The expectations haven't changed, though.
"It's kind of just like when we lost two seniors (in 2017), everybody's going to have to step up and fill a role," senior Nicole Smith said. "We hadn't started practice yet, but I think we did feel (the impact of Dodd's injury). We just have to do it for Autumn because she's not here with us and step up and work even harder like we always do."
Coach Becky Hale said the injury bug always has a habit of biting her team, so overcoming less than fortunate circumstances isn't unfamiliar for her team.
"The other coaches have talked to me about it and it's like it's not if we're going to get injured, it's when we're going to get injured. I hate that it was a senior.
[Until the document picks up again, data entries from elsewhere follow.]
Gene set: NCI-H250
Species: Homo sapiens
Database: Harmonizome dataset GDSC Cell Line Gene Expression Profiles
Description: disease: carcinoma; classic small cell lung cancer (lung primary) (Cell Line Ontology, CLO_0008078)
Set type: cell line
Association: gene-cell line associations by differential expression of gene across cell lines
Measurement: gene expression by microarray

High expression (228):
EIF2B3, KCNJ10, IQCH, KDM4A, CACNA1E, CNOT1, PRDX1, SOD1, PCGF3, CAVIN2, PDE8B, KITLG, CILK1, ADCY7, ENTPD3, GJB1, SLC6A9, CHL1, SLC9A2, CTLA4, TOE1, RANBP2, B3GALT2, BRD7, EMC8,
LAMA2, EFCC1, MAP2K1, MINAR1, COX4I1, EIF4EBP1, TNKS, CXCL14, SNAPC3, SMYD2, PFN2, VSNL1, IK, SOX14, DNAH9, MATN3, LIPC, SMS, SELE, MTHFD2, PREB, FGF3, UTP6, RERE, ERI3,
PSMD7, GTF2A2, GDAP2, MORC1, RAB6A, NR2E3, EIPR1, TMPRSS15, ODAM, AKR1A1, MBTPS1, FRAS1, SNTB1, RBP1, STK38L, DCSTAMP, HUNK, TTLL7, PHGDH, CPA2, CEP112, ADRA2C, GABRA3, WDR3, UCK2,
DPH2, MTMR2, WASHC3, TARS1, DPYSL3, F13A1, TRIM52, POFUT1, SH3BP4, PAFAH1B2, GOT2, TTC9, SLC25A4, PAH, GALNT10, PTPRO, MLYCD, SPAM1, CA6, MLEC, TPD52L1, TRPM3, PENK, CDR2, PTPRE,
ZMPSTE24, FGFR1, CHGB, DKK2, TBCCD1, WIF1, CNTN1, ASF1A, OAZ2, UNC93A, GABARAPL2, PHKB, EID1, RCN1, CES1, RASL11B, TSPAN5, MMACHC, IL23A, SEZ6L, CELA2B, GPR50, SUMO1, HDAC3, RLF,
MAGEA11, SLC1A2, GCNT1, NDUFS5, S100A3, SNX19, OR7E47P, SOX2, GSTA4, GPRC5B, YBX1, NDUFAF1, TMEM50B, ATP5ME, NRXN3, AVIL, UMOD, MYL10, LINC00869, PELI1, CTPS2, LSM1, TAF1, IQCK, SEC63,
MYH7B, PLEKHB1, SLC8A1, DEFA6, IL3, MSRB2, DPY19L1P1, UBA5, DYNC1LI2, RAB11FIP3, COA4, RACK1, PPIE, MRPL3, LAMC1, SAT1, SEC14L5, FAHD2A, ACAA2, NUDT4, ME1, DHODH, EIF2B4, REG1A, PTX3,
SLC6A7, INSL5, PIPOX, GTF3C3, UROD, CADPS, GAK, RIPPLY3, DIPK1A, CPNE3, HARS1, FAIM, PSMD11, FOXN1, RNFT2, PTH2R, DYNC1I1, NSUN3, PGGT1B, ADGRV1, EIF3J, AATF, ASPSCR1, PLPBP, OXT,
ARTN, CFTR, PAPSS1, OR7E156P, SEC22B, SLC1A5, LSM7, NPY6RP, SCAF4, FRY, TUBB2B, UTRN, SLIT3, ECD, RAB11A, CTNNA1, CSTF3, NCBP2, FBLN2, MYCL, VCP, GRM8, RPS8, CCR4, DDX52,
CD46, RORA, PCYOX1

Low expression (165):
FDXR, CITED2, CSNK1A1, PTPN1, FOSL2, GMPPB, NXT1, OSBPL3, POLE2, CEP135, PPP4R2, PIM1, ACTR5, IFNA6, IER5, NAB1, DUSP5, SLC8B1, MIA2, RAD54L, CDC25B, NUP214, TK1, TOP3A, PRR13,
MCM5, JUND, OGFR, DGKZ, COPE, FKBP8, TMLHE, MICALL1, AEN, RALBP1, CDC7, FBXL8, NRGN, SMC2, ZNF133, SNX5, USP48, AP5Z1, MPO, GINS1, UBOX5, GATAD2A, ADAMTS6, MRPS6, TRPC1,
UBA52, BAIAP2, PDGFRL, ZFYVE9, PMEL, ELF4, DNAI4, NBL1, E2F8, WDR62, CLCF1, TAX1BP3, ERBB2, TSSK2, SNRPB2, TUBA1B, EDEM1, PLAUR, TYRO3, UGCG, MICB, ZDHHC14, SLC5A3, EFNB3, PTTG3P,
TGFB3, SETD3, STX16, NT5M, CEP250, NDUFA13, ELMO2, PAPSS2, PTP4A2, KHDRBS2, MMP1, MAPK7, RCN3, RGS19, ENTPD6, TRAF5, ZNF395, ZFP36L2, TEAD3, PACS1, FANCI, CDKN1A, TSPAN4, GPD1L, KRT12,
CXCL1, CTSA, CCN3, FOSL1, SEH1L, UNC93B1, SEMA3A, NLRP1, MYBL2, IL22, SHCBP1, IGF1R, ZNF132, CMPK1, CDH10, PPAN, NFKBIE, AURKA, NTAN1, MED22, RARA, PIEZO2, OCM, SPATA2, WEE1,
DERA, RNF114, BRCA1, F9, KIF1C, DDB2, NAA80, DBF4, ESS2, CCHCR1, IQGAP1, SH3BGRL3, BCL10, MARCHF6, RBMS2, ABR, PIDD1, VPS37A, IL26, TUBB, MRFAP1L1, TRAF3, HMGN2, PRKCD, ATP2B4,
OCA2, ZMAT5, CYP26B1, PIP, CDCA4, NAV3, LAMP1, PSMG2, FAM86C1P, ARMC6, CRIP2, POSTN, LPIN2, CDK16, WDR13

I mean, (senior Rhegan Tutor), she's a senior and she's never went a full season with us, never," Hale said as Tutor knocked on wood. "It's just your reaction to how it goes. You can't sit there and feel sorry for yourself because nobody else is."
Neelyville isn't spending time thinking about its woes because the team knows there's no time to do so. When a team rolls through a state tournament with wins of 15, 18, 6 and 19, there is bound to be an even bigger target on the back of the successful squad than normal.
"It puts a bigger X on our back because they're like, 'Oh, Autumn got hurt. Now they're not good,' So, we have to prove that we're good and we're a bigger team," Worley said. "She was a scorer. She was a good defender. She could do anything. She was quick. She was a good ball player."
Off the court, the players raved about how Dodd makes them a more cohesive unit.
"I feel like we always tried to take care of her," Smith said. "She would always be someone we worried about and it brought us a little bit closer, and she always made us laugh."
Added senior Jessica Williamson, "We were like her mom and she was our child. She brought a lot of excitement to the team. She was never in a bad mood. She was always running around, goofing off; she brought a lot of excitement."
Neelyville will get its first test of the season when it competes in the Point Guard Class at 4:30 p.m. on Nov. 24 against Dyer County in Gibson County, Tennessee.